三, Testing mechanical performance: checking how much weight parts can hold
It is important to verify the mechanical qualities of metal 3D printed objects to make sure they are up to par:
1. Test for tensile strength
The GB/T 228.1 standard says to use a universal testing machine to check the parts' tensile strength (Rm), yield strength (Rp0.2), and elongation (A). For instance, the Rm of 17-4PH stainless steel parts made with the SLM method must be 1000MPa or higher.
2. Test for fatigue
Use a rotary bending fatigue testing machine, like an R-R testing machine, to see how long parts last when they are under cyclic strain. For instance, aviation fasteners need to go through 10 cycles of load testing, and the crack propagation rate needs to be less than 1 × 10⁻⁶ mm/cycle.
3. Testing for hardness
You can use a Vickers hardness tester (HV) or a Rockwell hardness tester (HRC) to find out how hard the surface of items is. For instance, turbine blades need pieces made of Inconel 718 that have an HV value of 450–500 when printed with DMLS technology.

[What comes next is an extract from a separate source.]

Reaction: NAD+ + H2O + Glyoxal <-> NADH + H+ + Glyoxylate (SABIO-RK)
MetaNetX Reaction: MNXR129382

Ovis aries: 2-oxoaldehyde dehydrogenase (NAD+) (EC 1.2.1.23). Source: Alpha-keto aldehyde dehydrogenase, an enzyme that catalyzes the enzymic oxidation of methylglyoxal to pyruvate (PMID 4383524).
  - Glyoxal + NAD+ + H2O => Glyoxylate + NADH + H+; tissue liver; rate law Michaelis-Menten; pH 8.5, 30 °C; concentration(unknown compound) 0.1 mg/ml, concentration(NAD+) 0.00054 M, Km(Glyoxal) 0.0017 M, concentration(Glyoxal) 0.0008 to 0.004 M, Vmax 8.833e-07 mol s^-1 g^-1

四, Industry Practice: Trends in Standardization and Intelligence
1. Building a national standard system
The three national standards for 3D printing (GB/T 35351-2025, GB/T 45675-2025, and GB/T 45667-2025) that went into effect in September 2025 give the industry a single way to judge quality. For instance, GB/T 45675 says how to assess the surface roughness of SLM parts and requires that the Ra value detection repeatability error be ≤ 5%.
2. Use of smart detection technologies
The use of machine learning and artificial intelligence is making detection more efficient. For instance, Nanyang Technological University created an optical imaging-based crystal orientation analysis system that can finish the microstructure evaluation of titanium alloy parts in just 15 minutes and costs only 1/10 of the SEM method.
3. Quality control for the whole process
Leading companies have set up a closed-loop system for "design printing testing feedback." For instance, GE Aviation has added an in-situ monitoring system to its SLM equipment. This lets them change the laser intensity and scanning speed in real time, which has lowered the failure rate of components from 8% to less than 0.5%.